By Pretty Chavango

Circulation De L’or, Économies En Mouvement : La Montée En Puissance Des Femmes Migrantes Dans Le Secteur Minier Du Zimbabwe

 Rédigé par Pretty Chavango 

Translated by Ngo Fidele Juliette

 

Les mains de Faith sont calleuses, ses ongles sont tachés de terre et de minerai. Mais lorsqu’elle sourit, il y a quelque chose de doré dans son sourire, quelque chose de mérité. Chaque cicatrice sur ses doigts raconte une histoire : pas seulement celle de creuser pour survivre, mais aussi celle d’apprendre, de s’adapter et de s’élever. 

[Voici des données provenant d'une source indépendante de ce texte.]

## Histidine biosynthesis, PRPP => histidine (module M00026, complete in this genome)
1. 5-Phospho-alpha-D-ribose 1-diphosphate => 1-(5-Phospho-D-ribosyl)-ATP. 1-(5-Phospho-D-ribosyl)-ATP + Diphosphate <=> ATP + 5-Phospho-alpha-D-ribose 1-diphosphate (R01071, EC 2.4.2.17). Catalysed by ATP phosphoribosyltransferase: KFZ58_02995.
2. 1-(5-Phospho-D-ribosyl)-ATP => Phosphoribosyl-AMP. 1-(5-Phospho-D-ribosyl)-ATP + H2O <=> Phosphoribosyl-AMP + Diphosphate (R04035, EC 3.6.1.31). Catalysed by phosphoribosyl-AMP cyclohydrolase / phosphoribosyl-ATP pyrophosphohydrolase: KFZ58_02965.
3. Phosphoribosyl-AMP => 5-(5-Phospho-D-ribosylaminoformimino)-1-(5-phosphoribosyl)-imidazole-4-carboxamide. Phosphoribosyl-AMP + H2O <=> 5-(5-Phospho-D-ribosylaminoformimino)-1-(5-phosphoribosyl)-imidazole-4-carboxamide (R04037, EC 3.5.4.19). Catalysed by phosphoribosyl-AMP cyclohydrolase / phosphoribosyl-ATP pyrophosphohydrolase: KFZ58_02965.
4. 5-(5-Phospho-D-ribosylaminoformimino)-1-(5-phosphoribosyl)-imidazole-4-carboxamide <=> N-(5'-Phospho-D-1'-ribulosylformimino)-5-amino-1-(5''-phospho-D-ribosyl)-4-imidazolecarboxamide (R04640, EC 5.3.1.16). Catalysed by phosphoribosylformimino-5-aminoimidazole carboxamide ribotide isomerase: hisA (KFZ58_02975).
5. N-(5'-Phospho-D-1'-ribulosylformimino)-5-amino-1-(5''-phospho-D-ribosyl)-4-imidazolecarboxamide => D-erythro-1-(Imidazol-4-yl)glycerol 3-phosphate. N-(5'-Phospho-D-1'-ribulosylformimino)-5-amino-1-(5''-phospho-D-ribosyl)-4-imidazolecarboxamide + L-Glutamine <=> D-erythro-1-(Imidazol-4-yl)glycerol 3-phosphate + 1-(5'-Phosphoribosyl)-5-amino-4-imidazolecarboxamide + L-Glutamate (R04558, EC 4.3.2.10). Catalysed by imidazole glycerol-phosphate synthase subunit HisF: hisF (KFZ58_02970); imidazole glycerol-phosphate synthase subunit HisH: hisH (KFZ58_02980).
6. D-erythro-1-(Imidazol-4-yl)glycerol 3-phosphate => 3-(Imidazol-4-yl)-2-oxopropyl phosphate. D-erythro-1-(Imidazol-4-yl)glycerol 3-phosphate <=> 3-(Imidazol-4-yl)-2-oxopropyl phosphate + H2O (R03457, EC 4.2.1.19). Catalysed by imidazoleglycerol-phosphate dehydratase: hisB (KFZ58_02985).
7. 3-(Imidazol-4-yl)-2-oxopropyl phosphate => L-Histidinol phosphate. L-Histidinol phosphate + 2-Oxoglutarate <=> 3-(Imidazol-4-yl)-2-oxopropyl phosphate + L-Glutamate (R03243, EC 2.6.1.9). Catalysed by histidinol-phosphate aminotransferase: KFZ58_02960, hisC (KFZ58_09685).
8. L-Histidinol phosphate => L-Histidinol. L-Histidinol phosphate + H2O <=> L-Histidinol + Orthophosphate (R03013, EC 3.1.3.15). Catalysed by histidinol-phosphatase (PHP family): KFZ58_03005.
9. L-Histidinol => L-Histidinal. L-Histidinol + NAD+ <=> L-Histidinal + NADH + H+ (R03012, EC 1.1.1.23). Catalysed by histidinol dehydrogenase: hisD (KFZ58_02990).
10. L-Histidinal => L-Histidine. L-Histidinal + H2O + NAD+ <=> L-Histidine + NADH + H+ (R01163, EC 1.1.1.23). Catalysed by histidinol dehydrogenase: hisD.

## Shikimate pathway, phosphoenolpyruvate + erythrose-4P => chorismate (module M00022, complete in this genome)
1. Phosphoenolpyruvate + D-Erythrose 4-phosphate => 2-Dehydro-3-deoxy-D-arabino-heptonate 7-phosphate. Phosphoenolpyruvate + D-Erythrose 4-phosphate + H2O <=> 2-Dehydro-3-deoxy-D-arabino-heptonate 7-phosphate + Orthophosphate (R01826, EC 2.5.1.54). Catalysed by 3-deoxy-7-phosphoheptulonate synthase / chorismate mutase: KFZ58_11760.
2. 2-Dehydro-3-deoxy-D-arabino-heptonate 7-phosphate => 3-Dehydroquinate. 2-Dehydro-3-deoxy-D-arabino-heptonate 7-phosphate <=> 3-Dehydroquinate + Orthophosphate (R03083, EC 4.2.3.4). Catalysed by 3-dehydroquinate synthase: aroB (KFZ58_09695).
3. 3-Dehydroquinate => 3-Dehydroshikimate. 3-Dehydroquinate <=> 3-Dehydroshikimate + H2O (R03084, EC 4.2.1.10). Catalysed by 3-dehydroquinate dehydratase I: KFZ58_18205.
4. 3-Dehydroshikimate => Shikimate. Shikimate + NADP+ <=> 3-Dehydroshikimate + NADPH + H+ (R02413, EC 1.1.1.25). Catalysed by shikimate dehydrogenase: aroE (KFZ58_10740).
5. Shikimate => Shikimate 3-phosphate. ATP + Shikimate <=> ADP + Shikimate 3-phosphate (R02412, EC 2.7.1.71). Catalysed by shikimate kinase: KFZ58_12875.
6. Shikimate 3-phosphate => 5-O-(1-Carboxyvinyl)-3-phosphoshikimate. Phosphoenolpyruvate + Shikimate 3-phosphate <=> Orthophosphate + 5-O-(1-Carboxyvinyl)-3-phosphoshikimate (R03460, EC 2.5.1.19). Catalysed by 3-phosphoshikimate 1-carboxyvinyltransferase: aroA (KFZ58_09675).
7. 5-O-(1-Carboxyvinyl)-3-phosphoshikimate => Chorismate. 5-O-(1-Carboxyvinyl)-3-phosphoshikimate <=> Chorismate + Orthophosphate (R01714, EC 4.2.3.5). Catalysed by chorismate synthase: aroC (KFZ58_09700).

## Glycolysis, core module involving three-carbon compounds (module M00002, complete in this genome)
1. Glycerone phosphate <=> D-Glyceraldehyde 3-phosphate. D-Glyceraldehyde 3-phosphate <=> Glycerone phosphate (R01015, EC 5.3.1.1). Catalysed by triosephosphate isomerase (TIM): tpiA (KFZ58_12770).
2. D-Glyceraldehyde 3-phosphate <=> 3-Phospho-D-glyceroyl phosphate. D-Glyceraldehyde 3-phosphate + Orthophosphate + NAD+ <=> 3-Phospho-D-glyceroyl phosphate + NADH + H+ (R01061, EC 1.2.1.12, 1.2.1.59). Catalysed by glyceraldehyde 3-phosphate dehydrogenase (phosphorylating): gap (KFZ58_12780); glyceraldehyde-3-phosphate dehydrogenase (NAD(P)+) (phosphorylating): KFZ58_11445. Alternatively: D-Glyceraldehyde 3-phosphate + Orthophosphate + NADP+ <=> 3-Phospho-D-glyceroyl phosphate + NADPH + H+ (R01063, EC 1.2.1.59). Catalysed by glyceraldehyde-3-phosphate dehydrogenase (NAD(P)+) (phosphorylating): KFZ58_11445.
3. 3-Phospho-D-glyceroyl phosphate <=> 3-Phospho-D-glycerate. ATP + 3-Phospho-D-glycerate <=> ADP + 3-Phospho-D-glyceroyl phosphate (R01512, EC 2.7.2.3). Catalysed by phosphoglycerate kinase: KFZ58_12775.
4. 3-Phospho-D-glycerate <=> 2-Phospho-D-glycerate. 2-Phospho-D-glycerate <=> 3-Phospho-D-glycerate (R01518, EC 5.4.2.11, 5.4.2.12). Catalysed by 2,3-bisphosphoglycerate-dependent phosphoglycerate mutase: KFZ58_09440; 2,3-bisphosphoglycerate-independent phosphoglycerate mutase: gpmI (KFZ58_12765).
5. 2-Phospho-D-glycerate <=> Phosphoenolpyruvate. 2-Phospho-D-glycerate <=> Phosphoenolpyruvate + H2O (R00658, EC 4.2.1.11). Catalysed by enolase 1/2/3: eno (KFZ58_12760).
6. Phosphoenolpyruvate => Pyruvate. ATP + Pyruvate <=> ADP + Phosphoenolpyruvate (R00200, EC 2.7.1.40). Catalysed by pyruvate kinase: pyk (KFZ58_11505), KFZ58_17020.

Il y a quelques années, elle a quitté le Mozambique pour entrer au Zimbabwe, avec pour seuls bagages son plus jeune enfant, un petit sac à dos et l’espoir d’une vie meilleure. Aujourd’hui, elle fait partie d’un réseau croissant de femmes migrantes qui façonnent l’économie minière du pays. 

 

 

 

Une infographie illustrant les schémas migratoires du pays d’origine à la région d’installation. 

  

Les femmes : architectes économiques 

Dans les champs aurifères artisanaux du Zimbabwe, les histoires comme celle de Faith ne sont plus rares. Les femmes, autrefois invisibles dans le secteur minier, occupent désormais une place centrale dans une industrie longtemps dominée par les hommes. Et il ne s’agit pas seulement de femmes locales, nombre d’entre elles ont traversé les frontières. 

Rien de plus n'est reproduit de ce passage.